Golden Arrows
- Full name: Lamontville Golden Arrows Football Club
- Nicknames: Abafana Bes'thende (The Backheel Boys)
- Founded: 1943; 83 years ago, bought Ntokozo FC franchise in 1996
- Ground: King Zwelithini Stadium, Umlazi
- Capacity: 10,000
- Chairman: Mato Madlala
- Coach: Manqoba Mngqithi
- League: South African Premiership
- 2025–26: 6th of 16
- Website: https://www.goldenarrowsfc.com/
| Home colours | Away colours |

= Lamontville Golden Arrows F.C. =

Association football club in South Africa

Lamontville Golden Arrows F.C. is a South African soccer club based in Durban that plays in the Premiership.

==History==
It was founded in 1943 in the streets of Lamontville, a township in Durban. The club played in the defunct National Professional Soccer League in the 1970s until they were relegated in 1976. They played in the Second Division thereafter until 1980 when they were embroiled in a soccer scandal and thrown out of the National Professional Soccer League.
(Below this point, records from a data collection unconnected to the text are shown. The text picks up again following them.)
Probable phospholipid-transporting ATPase VB (gene ATP10B, UniProt O94823, HMDBP07298, locus 5q34); also called ATPase class V type 10B (part 19 of 22)

Organism: Homo sapiens

Associated metabolites:
One subsystem of Path2Models BMID000000140975, a genome-scale metabolic model of Thermosynechococcus elongatus (strain BP-1): 15 reactions and 19 genes.
The model assigns no subsystems; reactions are grouped by the KEGG pathway of their KEGG reaction. Arrows are two-way because the pipeline did not curate directions.

1. 3-Phospho-D-glycerate:NAD+ 2-oxidoreductase, EC 1.1.1.95
   H(+) + NADH(2-) + 3-phospho-hydroxypyruvate <-> 3-phospho-D-glycerate + NAD(+)  (intracellular)
   Genes: tlr0325

2. 2-Phospho-D-glycerate 2,3-phosphomutase, EC 5.4.2.1, 5.4.2.4
   3-phospho-D-glycerate <-> 2-phospho-D-glycerate  (intracellular)
   Genes: tll0390 or tlr0151 or tlr1228 or tlr1532

3. L-Homoserine:NAD+ oxidoreductase, EC 1.1.1.3
   H(+) + NADH(2-) + L-aspartate 4-semialdehyde <-> L-homoserine zwitterion + NAD(+)  (intracellular)
   Genes: tll0277

4. ATP:L-homoserine O-phosphotransferase, EC 2.7.1.39
   H(+) + O-phosphonato-L-homoserine(2-) + ADP <-> ATP + L-homoserine zwitterion  (intracellular)
   Genes: tlr1765

5. L-homoserine:NADP+ oxidoreductase, EC 1.1.1.3
   H(+) + L-aspartate 4-semialdehyde + NADPH <-> L-homoserine zwitterion + NADP(+)  (intracellular)
   Genes: tll0277

6. L-Aspartate-4-semialdehyde:NADP+ oxidoreductase (phosphorylating), EC 1.2.1.11
   H(+) + 4-phosphonato-L-aspartic acid(2-) + NADPH <-> L-aspartate 4-semialdehyde + NADP(+) + phosphate  (intracellular)
   Genes: tlr0069

7. dihydrolipoylprotein:NAD+ oxidoreductase, EC 1.8.1.4
   H(+) + NADH(2-) + lipoylprotein <-> dihydrolipoylprotein + NAD(+)  (intracellular)
   Genes: tll0868

8. S-aminomethyldihydrolipoylprotein:(6S)-tetrahydrofolate aminomethyltransferase (ammonia-forming), EC 2.1.2.10
   NH4(+) + dihydrolipoylprotein + (6R)-5,10-methylenetetrahydrofolate <-> (6S)-5,6,7,8-tetrahydrofolate + S(8)-aminomethyldihydrolipoylprotein  (intracellular)
   Genes: tll0745 or tlr2127

9. glycine:lipoylprotein oxidoreductase (decarboxylating and acceptor-aminomethylating), EC 1.4.4.2
   CO(2) + S(8)-aminomethyldihydrolipoylprotein <-> glycine + lipoylprotein  (intracellular)
   Genes: tll1603

10. 5,10-Methylenetetrahydrofolate:glycine hydroxymethyltransferase, EC 2.1.2.1
   (6R)-5,10-methylenetetrahydrofolate + H2O + glycine <-> L-serine + (6S)-5,6,7,8-tetrahydrofolate  (intracellular)
   Genes: tlr2127 or tll0745

11. L-serine hydro-lyase [adding 1-C-(indol-3-yl)glycerol 3-phosphate; L-tryptophan and glyceraldehyde-3-phosphate-forming], EC 4.2.1.20
   H2O + D-glyceraldehyde 3-phosphate + L-tryptophan zwitterion <-> L-serine + (1S,2R)-1-C-(indol-3-yl)glycerol 3-phosphate(2-)  (intracellular)
   Genes: tll0439 or tll2475

12. L-Serine:glyoxylate aminotransferase, EC 2.6.1.45
   L-serine + glyoxylate <-> glycine + 3-hydroxypyruvate  (intracellular)
   Genes: tlr2127

13. ATP:L-aspartate 4-phosphotransferase, EC 2.7.2.4
   ATP + L-aspartate(1-) <-> 4-phosphonato-L-aspartic acid(2-) + ADP  (intracellular)
   Genes: tlr1833

14. O-phospho-L-homoserine phosphate-lyase (adding water;L-threonine-forming), EC 4.2.3.1, 4.2.99.2
   O-phosphonato-L-homoserine(2-) + H2O <-> L-threonine zwitterion + phosphate  (intracellular)
   Genes: tll1227 or tlr0982

15. Trimethylaminoacetate:L-homosysteine S-methyltransferase, EC 2.1.1.5
   homocysteine zwitterion + betaine <-> N,N-dimethylglycine zwitterion + L-methionine zwitterion  (intracellular)
   Genes: tll1027 or tlr1090

Genes: tll0390, tlr0151, tlr1228, tlr1532, tlr0325, tlr1833, tlr2127, tll0745, tll1227, tlr0982, tlr0069, tlr1765, tll1603, tll0277, tll0868, tll0439, tll2475, tll1027, tlr1090

Subsystem: Glycine, serine and threonine metabolism
AGORA2 Enterobacter cloacae subsp dissolvens SDM: Glyoxylate and dicarboxylate metabolism
Organism: Enterobacter cloacae subsp dissolvens SDM
10 reactions and 29 genes.

reaction | equation | compartment | EC | gene rule | PMID
2-Hydroxy-3-oxoadipate glyoxylate-lyase (carboxylating) | 2-Hydroxy-3-oxoadipate + CO2 <=> 2-Oxoglutarate + glyoxylate + H+ | cytosol | - | WP_014832751.1 or A3UG_RS16150 | -
Glyoxylate Oxidase | glyoxylate + H2O + NAD+ => 2 H+ + NADH + oxalate(2-) | cytosol | - | A3UG_RS19030 or WP_014831750.1 or A3UG_RS02970 or WP_014833200.1 or WP_014830184.1 or WP_014831506.1 | -
Glyoxylate synthase, reversible | CoA + H+ + L-malate <=> Acetyl-CoA + glyoxylate + H2O | cytosol | 2.3.3.9 | 1104326.3.1837_44.peg | -
Formate Dehydrogenase | Formate + NAD+ => CO2 + NADH | cytosol | 1.2.1.2 | A3UG_RS11935 or (A3UG_RS11950 or A3UG_RS11945) or A3UG_RS11940 or A3UG_RS13685 or (A3UG_RS23005 or A3UG_RS23010) or A3UG_RS23020 or A3UG_RS23015 or A3UG_RS23000 | -
Glycoaldehyde:CO2 ligase | CO2 + glycolaldehyde => H+ + 3-hydroxypyruvate | cytosol | 4.1.1.40 | A3UG_RS11585 or WP_014831955.1 | -
lacaldehyde reductase (S-propane-1,2-diol forming) | H+ + (S)-lactaldehyde + NADH <=> (S)-propane-1,2-diol + NAD+ | cytosol | 1.1.1.77 | WP_014833779.1 or WP_014833779.1 | -
Phosphoglycolate Phosphatase | 2-phosphonatoglycolate(3-) + H2O => glycolate + phosphate | cytosol | 3.1.3.18 | A3UG_RS21380 or WP_014833543.1 | -
tartronate semialdehyde reductase irreversible | 2-Hydroxy-3-oxopropanoate + H+ + NADH => D-glycerate + NAD+ | cytosol | - | (A3UG_RS20195 or garR [WP_013098882.1]) or (garR [WP_013098882.1] or A3UG_RS20195) | -
Glycerate Kinase | ATP + D-glycerate => D-Glycerate 2-phosphate + ADP + H+ | cytosol | 2.7.1.165, 2.7.1.31 | WP_014831637.1 or A3UG_RS16715 or A3UG_RS09875 | -
tartronate semialdehyde reductase, NADP | 2-Hydroxy-3-oxopropanoate + H+ + NADPH <=> D-glycerate + NADP+ | cytosol | 1.1.1.60 | (A3UG_RS20195 or garR [WP_013098882.1]) or (garR [WP_013098882.1] or A3UG_RS20195) | -

Genes: WP_014832751.1, A3UG_RS16150, A3UG_RS11935, A3UG_RS11950, A3UG_RS11945, A3UG_RS11940, A3UG_RS13685, A3UG_RS23005, A3UG_RS23010, A3UG_RS23020, A3UG_RS23015, A3UG_RS23000, A3UG_RS11585, WP_014831955.1, A3UG_RS19030, WP_014831750.1, A3UG_RS02970, WP_014833200.1, WP_014830184.1, WP_014831506.1, 1104326.3.1837_44.peg, WP_014831637.1, A3UG_RS16715, A3UG_RS09875, WP_014833779.1, A3UG_RS21380, WP_014833543.1, A3UG_RS20195, garR
C5-Branched dibasic acid metabolism in Bradyrhizobium sp. (strain BTAi1 / ATCC BAA-1182)
Subsystem of Path2Models BMID000000141758, a genome-scale metabolic model of Bradyrhizobium sp. (strain BTAi1 / ATCC BAA-1182). It holds 7 reactions and 23 genes.
The model assigns no subsystems; reactions are grouped by the KEGG pathway of their KEGG reaction. Arrows are two-way because the pipeline did not curate directions.

1. R03898, EC 4.2.1.35
   H2O + citraconate(2-) <-> D-erythro-3-methylmalate(2-)  (intracellular)
   Genes: BBta_0351 or BBta_0363 or BBta_5998 or BBta_5999

2. (2R,3S)-3-methylmalate:NAD+ oxidoreductase, EC 1.1.1.85, 1.1.1.n5
   NADH(2-) + CO(2) + 2-oxobutanoate <-> D-erythro-3-methylmalate(2-) + NAD(+)  (intracellular)
   Genes: BBta_0340 or BBta_2804

3. (R)-2-Methylmalate hydro-lyase, EC 4.2.1.35
   H2O + citraconate(2-) <-> D-citramalate(2-)  (intracellular)
   Genes: BBta_0351 or BBta_0363 or BBta_5998 or BBta_5999

4. pyruvate:pyruvate acetaldehydetransferase (decarboxylating), EC 2.2.1.6, 4.1.3.18
   H(+) + 2 pyruvate <-> CO(2) + 2-acetyllactate  (intracellular)
   Genes: BBta_1253 or BBta_2028 or BBta_2937 or BBta_4075 or BBta_4676 or BBta_6085 or BBta_6087 or BBta_6653 or MetaCyc_GJBR_1208_MONOMER or MetaCyc_GJBR_1944_MONOMER or MetaCyc_GJBR_3894_MONOMER or MetaCyc_GJBR_5828_MONOMER or MetaCyc_GJBR_5830_MONOMER

5. 4-hydroxy-4-methyl-2-oxoglutarate pyruvate-lyase (pyruvate-forming), EC 4.1.3.17
   2 pyruvate <-> 4-hydroxy-4-methyl-2-oxoglutarate(2-)  (intracellular)
   Genes: BBta_2698

6. R05078, EC 4.2.1.-
   H2O + 4-Methylene-2-oxoglutarate <-> 4-hydroxy-4-methyl-2-oxoglutarate(2-)  (intracellular)
   Genes: BBta_5482

7. Itaconate:CoA ligase (ADP-forming), EC 6.2.1.5
   CoA + itaconate(2-) + ATP <-> itaconyl-CoA(5-) + ADP + phosphate  (intracellular)
   Genes: BBta_0393 or BBta_0394
Further reactions:
  L-Aspartate => 4-Phospho-L-aspartate. ATP + L-Aspartate <=> ADP + 4-Phospho-L-aspartate (R00480, EC 2.7.2.4). Catalysed by aspartate kinase: 108345624.
  4-Phospho-L-aspartate => L-Aspartate 4-semialdehyde. L-Aspartate 4-semialdehyde + Orthophosphate + NADP+ <=> 4-Phospho-L-aspartate + NADPH + H+ (R02291, EC 1.2.1.11). Catalysed by aspartate-semialdehyde dehydrogenase: 108323390.
  2-Oxoglutarate <=> L-Glutamate. L-Alanine + 2-Oxoglutarate <=> Pyruvate + L-Glutamate (R00258, EC 2.6.1.2). Catalysed by alanine transaminase: 108347646; glutamate--glyoxylate aminotransferase: 108329166.
  Links 2-Oxoglutarate + L-Phenylalanine and L-Glutamate + Phenylpyruvate. L-Phenylalanine + 2-Oxoglutarate <=> Phenylpyruvate + L-Glutamate (R00694, EC 2.6.1.1). Catalysed by aspartate aminotransferase, chloroplastic: 108338160; aspartate aminotransferase, cytoplasmic: 108321846; aspartate aminotransferase, mitochondrial: 108322788, 108338894.
  Links 2-Oxoglutarate + L-Tyrosine and L-Glutamate + 3-(4-Hydroxyphenyl)pyruvate. L-Tyrosine + 2-Oxoglutarate <=> 3-(4-Hydroxyphenyl)pyruvate + L-Glutamate (R00734, EC 2.6.1.1). Catalysed by aspartate aminotransferase, chloroplastic: 108338160; aspartate aminotransferase, cytoplasmic: 108321846; aspartate aminotransferase, mitochondrial: 108322788, 108338894.
  2-Oxoglutarate => Succinyl-CoA. 2-Oxoglutarate + CoA + NAD+ <=> Succinyl-CoA + CO2 + NADH + H+ (R08549, EC 1.2.1.105). Catalysed by 2-oxoglutarate dehydrogenase E1 component: 108326410, 108338056; dihydrolipoyl dehydrogenase: 108322220, 108323818, 108343408; 2-oxoglutarate dehydrogenase E2 component (dihydrolipoamide succinyltransferase): 108338094.
  2-Oxoadipate => Glutaryl-CoA. 2-Oxoadipate + CoA + NAD+ <=> Glutaryl-CoA + CO2 + NADH + H+ (R01933, EC 1.2.1.-). Catalysed by dihydrolipoyl dehydrogenase: 108322220, 108323818, 108343408; 2-oxoglutarate dehydrogenase E2 component (dihydrolipoamide succinyltransferase): 108338094.
  Pyruvate => Acetyl-CoA. Pyruvate + CoA + NAD+ <=> Acetyl-CoA + CO2 + NADH + H+ (R00209, EC 1.2.1.104). Catalysed by pyruvate dehydrogenase E1 component subunit alpha: 108321458, 108322250, 108322350, 108347625; pyruvate dehydrogenase E1 component subunit beta: 108321718, 108343266; dihydrolipoyl dehydrogenase: 108322220, 108323818, 108343408; pyruvate dehydrogenase E2 component (dihydrolipoyllysine-residue acetyltransferase): 108326457, 108326521, 108326623, 108346202, 108347798.
  3-Methyl-2-oxobutanoic acid => 2-Methylpropanoyl-CoA. 3-Methyl-2-oxobutanoic acid + CoA + NAD+ <=> 2-Methylpropanoyl-CoA + CO2 + NADH + H+ (R01210, EC 1.2.1.25). Catalysed by 2-oxoisovalerate dehydrogenase E1 component subunit alpha: 108330711, 108332201; 2-oxoisovalerate dehydrogenase E1 component subunit beta: 108346238; dihydrolipoyl dehydrogenase: 108322220, 108323818, 108343408; 2-oxoisovalerate dehydrogenase E2 component (dihydrolipoyl transacylase): 108343532.
  2-Oxobutanoate <=> (S)-2-Aminobutanoate. (S)-2-Aminobutanoate + 2-Oxoglutarate <=> 2-Oxobutanoate + L-Glutamate (R10991, EC 2.6.1.42). Catalysed by branched-chain amino acid aminotransferase: 108329977, 108335980, 108337002, 108340103, 108341559.
  2-Oxobutanoate <=> (S)-2-Aminobutanoate. L-Alanine + 2-Oxobutanoate <=> Pyruvate + (S)-2-Aminobutanoate (R10992, EC 2.6.1.44). Catalysed by alanine-glyoxylate transaminase / (R)-3-amino-2-methylpropionate-pyruvate transaminase: 108323918, 108328132, 108346215.
  (S)-3-Methyl-2-oxopentanoic acid => (S)-2-Methylbutanoyl-CoA. (S)-3-Methyl-2-oxopentanoic acid + CoA + NAD+ <=> (S)-2-Methylbutanoyl-CoA + CO2 + NADH + H+ (R03171, EC 1.2.1.25). Catalysed by 2-oxoisovalerate dehydrogenase E1 component subunit alpha: 108330711, 108332201; 2-oxoisovalerate dehydrogenase E1 component subunit beta: 108346238; dihydrolipoyl dehydrogenase: 108322220, 108323818, 108343408; 2-oxoisovalerate dehydrogenase E2 component (dihydrolipoyl transacylase): 108343532.
  Oxaloacetate <=> L-Aspartate. L-Aspartate + 2-Oxoglutarate <=> Oxaloacetate + L-Glutamate (R00355, EC 2.6.1.1). Catalysed by aspartate aminotransferase, chloroplastic: 108338160; aspartate aminotransferase, cytoplasmic: 108321846; aspartate aminotransferase, mitochondrial: 108322788, 108338894.
  alpha-Isopropylmalate => (2R,3S)-3-Isopropylmalate. (2R,3S)-3-Isopropylmalate <=> alpha-Isopropylmalate (R10170, EC 4.2.1.33). Catalysed by 3-isopropylmalate/(R)-2-methylmalate dehydratase large subunit: 108326667, 108340925; 3-isopropylmalate/(R)-2-methylmalate dehydratase small subunit: 108320688.
  (2R,3S)-3-Isopropylmalate => 4-Methyl-2-oxopentanoate. (2R,3S)-3-Isopropylmalate + NAD+ <=> 4-Methyl-2-oxopentanoate + CO2 + NADH + H+ (R10052, EC 1.1.1.85). Catalysed by 3-isopropylmalate dehydrogenase: 108333224.
  4-Methyl-2-oxopentanoate <=> L-Leucine. L-Leucine + 2-Oxoglutarate <=> 4-Methyl-2-oxopentanoate + L-Glutamate (R01090, EC 2.6.1.42). Catalysed by branched-chain amino acid aminotransferase: 108329977, 108335980, 108337002, 108340103, 108341559.
  4-Methyl-2-oxopentanoate => 3-Methylbutanoyl-CoA. 4-Methyl-2-oxopentanoate + CoA + NAD+ <=> 3-Methylbutanoyl-CoA + CO2 + NADH + H+ (R01651, EC 1.2.1.25). Catalysed by 2-oxoisovalerate dehydrogenase E1 component subunit alpha: 108330711, 108332201; 2-oxoisovalerate dehydrogenase E1 component subunit beta: 108346238; dihydrolipoyl dehydrogenase: 108322220, 108323818, 108343408; 2-oxoisovalerate dehydrogenase E2 component (dihydrolipoyl transacylase): 108343532.
  L-Alanine <=> Pyruvate. L-Alanine + Glyoxylate <=> Pyruvate + Glycine (R00369, EC 2.6.1.44). Catalysed by alanine-glyoxylate transaminase / (R)-3-amino-2-methylpropionate-pyruvate transaminase: 108323918, 108328132, 108346215; alanine-glyoxylate transaminase / serine-glyoxylate transaminase / serine-pyruvate transaminase: 108343565; glutamate--glyoxylate aminotransferase: 108329166.
  Indolylmethylthiohydroximate => Indolylmethyl-desulfoglucosinolate. Indolylmethylthiohydroximate + UDP-glucose <=> Indolylmethyl-desulfoglucosinolate + UDP (R08164, EC 2.4.1.195). Catalysed by N-hydroxythioamide S-beta-glucosyltransferase: 108334879.
  2-(2'-Methylthio)ethylmalic acid <=> 3-(2'-Methylthio)ethylmalic acid (R08620, EC 4.2.1.170). Catalysed by 3-isopropylmalate/(R)-2-methylmalate dehydratase large subunit: 108326667, 108340925.
  Links 2-Oxo-5-methylthiopentanoic acid and Homomethionine. 2-Oxo-5-methylthiopentanoic acid + L-Amino acid <=> Homomethionine + 2-Oxo acid (R08622, EC 2.6.1.-). Catalysed by branched-chain amino acid aminotransferase: 108329977, 108335980, 108337002, 108340103, 108341559.
  4-Methylthiobutylthiohydroximate => 3-Methylthiopropyl-desulfoglucosinolate. 4-Methylthiobutylthiohydroximate + UDP-glucose <=> 3-Methylthiopropyl-desulfoglucosinolate + UDP (R08668, EC 2.4.1.195). Catalysed by N-hydroxythioamide S-beta-glucosyltransferase: 108334879.
  2-(3'-Methylthio)propylmalic acid <=> 3-(3'-Methylthio)propylmalic acid (R08624, EC 4.2.1.170). Catalysed by 3-isopropylmalate/(R)-2-methylmalate dehydratase large subunit: 108326667, 108340925.
  Links 2-Oxo-6-methylthiohexanoic acid and Dihomomethionine. 2-Oxo-6-methylthiohexanoic acid + L-Amino acid <=> Dihomomethionine + 2-Oxo acid (R08626, EC 2.6.1.-). Catalysed by branched-chain amino acid aminotransferase: 108329977, 108335980, 108337002, 108340103, 108341559.
  2-(4'-Methylthio)butylmalic acid <=> 3-(4'-Methylthio)butylmalic acid (R08628, EC 4.2.1.170). Catalysed by 3-isopropylmalate/(R)-2-methylmalate dehydratase large subunit: 108326667, 108340925.
  2-(5'-Methylthio)pentylmalic acid <=> 3-(5'-Methylthio)pentylmalic acid (R08634, EC 4.2.1.170). Catalysed by 3-isopropylmalate/(R)-2-methylmalate dehydratase large subunit: 108326667, 108340925.
  2-(6'-Methylthio)hexylmalic acid <=> 3-(6'-Methylthio)hexylmalic acid (R08641, EC 4.2.1.170). Catalysed by 3-isopropylmalate/(R)-2-methylmalate dehydratase large subunit: 108326667, 108340925.
  2-(7'-Methylthio)heptylmalic acid <=> 3-(7'-Methylthio)heptylmalic acid (R08645, EC 4.2.1.170). Catalysed by 3-isopropylmalate/(R)-2-methylmalate dehydratase large subunit: 108326667, 108340925.
  Phenylacetothiohydroximate => Benzyl-desulfoglucosinolate. UDP-glucose + Phenylacetothiohydroximate <=> UDP + Desulfoglucotropeolin (R03213, EC 2.4.1.195). Catalysed by N-hydroxythioamide S-beta-glucosyltransferase: 108334879.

The team was formed again in 1996 when the Madlala family bought the Second Division franchise of Ntokozo FC and changed its name to Lamontville Golden Arrows.

In 2000 they won promotion to the Premiership by winning the National First Division Coastal Stream.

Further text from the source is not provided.